The problem
Please copy each line from the entries that contains the string "kinase".

Records for the task
TGFBR1 CPC014 SKB 24H:BRD-K37720887-001-01-1:10
Homo sapiens, KEA3, L1000FWD kinase drug targets library

Content: genes that change under drugs that target the kinase (L1000)

Genes (426):
YWHAE, FABP4, CLTA, PNPLA4, RPS4Y1, CYP4B1, PHACTR2, ACAN, PON2, CCL5, ANO1, ARHGAP32, ACAT2, COL1A2, DDIT3, PHB2, LAMC1, FCGBP, TSPAN4, UFL1, DHCR24, EIF5A, COL6A1, ABCA8, TFF3,
OLFML2B, KDM6A, NR4A2, CXCL9, PTPRC, SPON1, KIT, SCRG1, ERAP2, TNC, MTSS1, ADAMTS1, GATA3, ICAM1, ZNF264, MPPED2, CAPZB, PON3, LY96, COL4A6, SRPX, SCNN1A, PTGDS, TTN, MYL6B,
CES1, MCCC1, SLIT2, CALD1, HAPLN1, PEG10, TIMELESS, GDPD5, MAPT, TENM1, KCNJ2, TRAM1, SATB2, FBXO11, ARL4C, COL14A1, TSPAN8, ATP11B, CCNB2, G3BP1, MELK, TXNIP, HBB, FOXD1, STEAP3,
VCAM1, LMO3, MED1, KRT6A, LAMP3, CEMIP, THBS1, TENT5C, PRKCA, TM4SF1, USP15, DCN, CD24, TGM2, CDC42BPA, SUSD6, SRGN, SCAMP1, PCDH9, DPT, DEPTOR, IQGAP1, PRRC2C, MN1, ID1,
SULT1C2, ID3, RGS3, SPIN1, DDX17, AK2, SPEN, SCGB2A1, MEF2C, CELF2, GPRC5A, FABP1, RPS11, FZD7, NTS, NEDD4L, SFRP4, ACKR3, TTC3, IGFBP6, RPL31, SFTPA2, PLA2G15, BASP1, TPR,
JPT1, PDZK1, IL32, PCCA, MAGEA6, AKR1B10, DDX3X, HMG20B, SFTPB, STX1A, UBE2N, CSRP1, SLC39A14, LAMA2, DACT1, RUNX1, OPN3, CCL20, TEAD4, SELENBP1, BHLHE41, ZFP36L2, ALDH1A1, RIMBP2, CD83,
CAT, IFI6, CERS6, UNC13B, DDX3Y, GGH, DYNLRB1, SLC75A1, TNNC1, IGKV3-20, GIMAP4, PYCR1, CXCL5, FXYD3, ENDOD1, H1-0, EIF1AY, THBS4, HERPUD1, HES1, MARCKS, LRP12, KRT23, ZYX, SLC26A2,
S100A8, XAF1, KDM5D, SORBS1, PLAUR, AQP3, TNFSF10, STX12, WASL, CSTA, GPM6B, PRDX2, GAS6, RRAS2, CRELD2, APOD, IFITM3, ZNF468, ZNF586, GSTP1, NRN1, LY6E, NID1, CWH43, ABHD2,
MAST4, KRT5, MFHAS1, COMP, RRAGD, SLURP1, CXCL14, TBC1D31, KRT81, LBP, DCTD, CLDN10, CLIC3, JUN, ACTA1, CAST, ACP3, CCND2, KANK1, IL6ST, LDHB, TM7SF3, IFITM2, BEX3, RRS1,
HOXC6, BIK, VEGFA, HP, TIMP3, NBPF10, KL, RPS21, MAGEA3, CADM1, COL3A1, RPA3, ZCCHC14, MTARC1, PDP1, ATP1B1, UAP1, KRT19, TPBG, CYP1B1, CCNG2, CYB5A, PENK, CXCR2, NEBL,
INHBA, CLIC4, TRIM14, RCN3, FABP5, TRIB2, BCHE, FN1, MAOA, IL13RA2, SPARC, ADAM28, AMIGO2, NCOA3, HPGD, DSG1, UGCG, CD9, DENND5A, FOLR1, EHBP1, ENPP1, CXCL13, SFTPD, ALDH3A2,
KRT1, EPHA3, OSBPL1A, LOX, MMP9, TBX3, CCDC88A, MX1, ITGB6, PLOD2, TES, S100A7, FXR1, PPP1R13B, ADH5, TACC2, BST2, TNFRSF11B, CD320, IGFBP3, SMC5, DDR2, SULF1, TLR4, ZNF165,
PRRX2, SPTSSA, CACNA2D2, PLEC, ANXA3, UBXN4, AHNAK2, TSPAN13, STK10, PLPP2, RDX, HNRNPU, MAP7, SERPINB3, SMC3, ALOX5AP, ACSM3, BPHL, CDC27, COL1A1, PGD, CRYBG1, GMNN, KRAS, CPNE3,
PGGHG, CDH2, TCTA, NDNF, TFPI2, SPARCL1, TUBB2A, PALLD, IFIT1, XIST, MRPS16, GFAP, KLK6, PROM1, CGRRF1, MPZL2, SF3B1, CDH11, DST, CCND3, PSPH, PNMA8A, EGR3, SFTPC, ATP13A3,
ARHGAP6, HMOX1, GATA6, TPM2, CPD, HOPX, COL11A1, CD99, SMC1A, SLC30A1, GOLGA8A, LCK, ANXA11, CFD, NKG7, PDGFC, BTBD3, TACSTD2, RAB11FIP2, SOX4, NEDD9, SIRT3, TCEAL9, BNIP3L, CDC25B,
ADH1B, TMEM47, ZBTB16, NOTCH1, RNASE6, ST6GAL1, LTBP2, FKBP11, ODC1, RTN4, ANGPT1, COL4A5, PTPRF, CXADR, USP9Y, ZEB1, AMMECR1, CP, KLHL41, BBX, IGL, TTTY15, COL5A1, ATXN1, SHISAL1,
NFAT5, IER3, ALDH5A1, PRKCB, DRAM1, SEC14L1, MMP13, GALNT7, CTSZ, OLFM1, WNT5A, GIMAP6, GYPC, SMAGP, KMT2A, PA2G4, NOP16, POLR2L, RBP1, KPNA2, ANKRD36B, DUOX2, SLC1A4, LCN2, EYA2,
PTGER4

Answer to this exercise
Homo sapiens, KEA3, L1000FWD kinase drug targets library
Content: genes that change under drugs that target the kinase (L1000)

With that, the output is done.